WHILE I accused the Times, you undertook their patronage. I commend your charity; not your cause. It is true, there was never any age not complained of; never any, that was not censured, as worst. What is, we see what was, we neither enquire, nor care. That, which is out of sight and use, is soon out of mind; and, ere long, out of memory. Yet the iniquity of others cannot excuse ours. And, if you will be but as just as charitable, you shall confess, that both some times exceed others in evil; and these, all.

This earthly moon, the Church, hath her fulls and wanings; and, sometimes, her eclipses, while the shadow of this sinful mass hides her beauty from the world. So long as she wadeth in this planetary world, it should be vain to expect better: it is enough, when she is fixed above, to be free from all change.

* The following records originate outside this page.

Heme biosynthesis, plants and bacteria, glutamate => heme (module M00121, partly present):
(1) L-Glutamate => L-Glutamyl-tRNA(Glu). tRNA(Glu) + L-Glutamate + ATP <=> L-Glutamyl-tRNA(Glu) + Diphosphate + AMP (R05578, EC 6.1.1.17). Catalysed by glutamyl-tRNA synthetase: Rru_A0688, Rru_A1601.
(2) L-Glutamyl-tRNA(Glu) => (S)-4-Amino-5-oxopentanoate. L-Glutamyl-tRNA(Glu) + NADPH + H+ <=> (S)-4-Amino-5-oxopentanoate + tRNA(Glu) + NADP+ (R04109, EC 1.2.1.70). Catalysed by glutamyl-tRNA reductase: Rru_A0749.
(3) (S)-4-Amino-5-oxopentanoate => 5-Aminolevulinate. Reaction R02272. No gene of this genome is placed on this step.
(4) 5-Aminolevulinate => Porphobilinogen. 2 5-Aminolevulinate <=> Porphobilinogen + 2 H2O (R00036, EC 4.2.1.24). Catalysed by porphobilinogen synthase: Rru_A0141, Rru_A1837.
(5) Porphobilinogen => Hydroxymethylbilane. 4 Porphobilinogen + H2O <=> Hydroxymethylbilane + 4 Ammonia (R00084, EC 2.5.1.61). Catalysed by hydroxymethylbilane synthase: Rru_A3568.
(6) Hydroxymethylbilane => Uroporphyrinogen III. Reaction R03165. No gene of this genome is placed on this step.
(7) Uroporphyrinogen III => Coproporphyrinogen III. Uroporphyrinogen III <=> Coproporphyrinogen III + 4 CO2 (R03197, EC 4.1.1.37). Catalysed by uroporphyrinogen decarboxylase: Rru_A3616.
(8) Coproporphyrinogen III => Protoporphyrinogen IX. Coproporphyrinogen III + 2 S-Adenosyl-L-methionine <=> Protoporphyrinogen IX + 2 CO2 + 2 L-Methionine + 2 5'-Deoxyadenosine (R06895, EC 1.3.98.3). Catalysed by oxygen-independent coproporphyrinogen III oxidase: Rru_A2504.
(9) Protoporphyrinogen IX => Protoporphyrin. Protoporphyrinogen IX + 3 Acceptor <=> Protoporphyrin + 3 Reduced acceptor (R12605, EC 1.3.99.-). Catalysed by protoporphyrinogen IX oxidase: Rru_A3618.
(10) Protoporphyrin => Heme. Protoporphyrin + Fe2+ <=> Heme + 2 H+ (R00310, EC 4.98.1.1). Catalysed by protoporphyrin/coproporphyrin ferrochelatase: Rru_A3617.

Pimeloyl-ACP biosynthesis, BioC-BioH pathway, malonyl-ACP => pimeloyl-ACP (module M00572, partly present):
(1) Malonyl-[acyl-carrier protein] => Malonyl-[acp] methyl ester. Reaction R09543. No gene of this genome is placed on this step.
(2) Malonyl-[acp] methyl ester => 3-Ketoglutaryl-[acp] methyl ester. Malonyl-[acp] methyl ester + Malonyl-[acyl-carrier protein] <=> 3-Ketoglutaryl-[acp] methyl ester + CO2 + Acyl-carrier protein (R10115, EC 2.3.1.179). Catalysed by 3-oxoacyl-[acyl-carrier-protein] synthase II: Rru_A0418.
(3) 3-Ketoglutaryl-[acp] methyl ester => 3-Hydroxyglutaryl-[acp] methyl ester. 3-Ketoglutaryl-[acp] methyl ester + NADPH + H+ <=> 3-Hydroxyglutaryl-[acp] methyl ester + NADP+ (R10116, EC 1.1.1.100). Catalysed by 3-oxoacyl-[acyl-carrier protein] reductase: Rru_A0416, Rru_A3017.
One subsystem of Path2Models BMID000000141956, a genome-scale metabolic model of Methylobacillus flagellatus (strain KT / ATCC 51484 / DSM 6875): 1 reaction and 1 gene.
The model assigns no subsystems; reactions are grouped by the KEGG pathway of their KEGG reaction. Arrows are two-way because the pipeline did not curate directions.

- Dimethylallyl diphosphate + polynucleotide ⇌ diphosphate(3-) + tRNA containing 6-isopentenyladenosine in the intracellular. delta2-isopentenyl-diphosphate:tRNA isopentenyltransferase (EC 2.5.1.75, 2.5.1.8), encoded by Mfla_1385.

Subsystem: Zeatin biosynthesis
Thiamine metabolism in Yarrowia lipolytica CLIB122
Subsystem of blankName (JBiaggi/GECKO), a genome-scale metabolic model of Yarrowia lipolytica CLIB122. It holds 9 reactions and 4 genes.

1. thiamin phosphatase (1033)
   H2O + TMP → phosphate + thiamine  (extracellular)
   Genes: YALI0C06930g

2. hydroxyethylthiazole kinase (556)
   ATP + 5-(2-hydroxyethyl)-4-methylthiazole → H+_p+1 + ADP + 4-methyl-5-(2-phosphonooxyethyl)thiazole  (cytoplasm)
   Genes: YALI0C15554g

3. thiamine-phosphate diphosphorylase (1036)
   H+_p+1 + 4-methyl-5-(2-phosphonooxyethyl)thiazole + 4-amino-2-methyl-5-diphosphomethylpyrimidine → diphosphate + TMP  (cytoplasm)
   Genes: YALI0C15554g

4. thiamin phosphatase (2064)
   H2O + TMP → phosphate + thiamine  (cytoplasm)

5. thiamine diphosphokinase (1034)
   ATP + thiamine → H+_p+1 + AMP + TDP  (cytoplasm)
   Genes: YALI0E21351g

6. thiamine-diphosphate kinase (1035)
   ATP + TDP → ADP + TTP  (cytoplasm)
   Genes: YALI0E21351g

7. thiaminase (2065)
   H2O + thiamine → H+_p+1 + 5-(2-hydroxyethyl)-4-methylthiazole + 4-amino-5-hydroxymethyl-2-methylpyrimidine  (cytoplasm)

8. hydroxymethylpyrimidine kinase (ATP) (561)
   ATP + 4-amino-5-hydroxymethyl-2-methylpyrimidine → H+_p+1 + ADP + 4-amino-2-methyl-5-phosphomethylpyrimidine  (cytoplasm)
   Genes: YALI0E04224g

9. phosphomethylpyrimidine kinase (903)
   ATP + 4-amino-2-methyl-5-phosphomethylpyrimidine → ADP + 4-amino-2-methyl-5-diphosphomethylpyrimidine  (cytoplasm)
   Genes: YALI0E04224g

Genes: YALI0C15554g, YALI0E04224g, YALI0C06930g, YALI0E21351g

This you yield, but nothing can persuade you, that she is not now in the full of her glory: true; or else she were not subject to this darkening. There was never more light of knowledge; never more darkness of impiety: and there could not be such darkness, if there were not such light. Goodness repulsed, gives height to sin: therefore are we worse than our predecessors, because we might be better: by how much our means are greater, by so much are our defects. Turn over all records; and parallel such helps, such care, such cost, such expectation, with such fruit; I yield.

We see but our own times. There was never but one Noah (whom the heathens celebrated under another name) that, with two faces, saw both before and behind him. But lo, that Ancient of Days, to whom all times are present, hath told us, that these last shall be worst. Our experience justifies him, with all but the wilful.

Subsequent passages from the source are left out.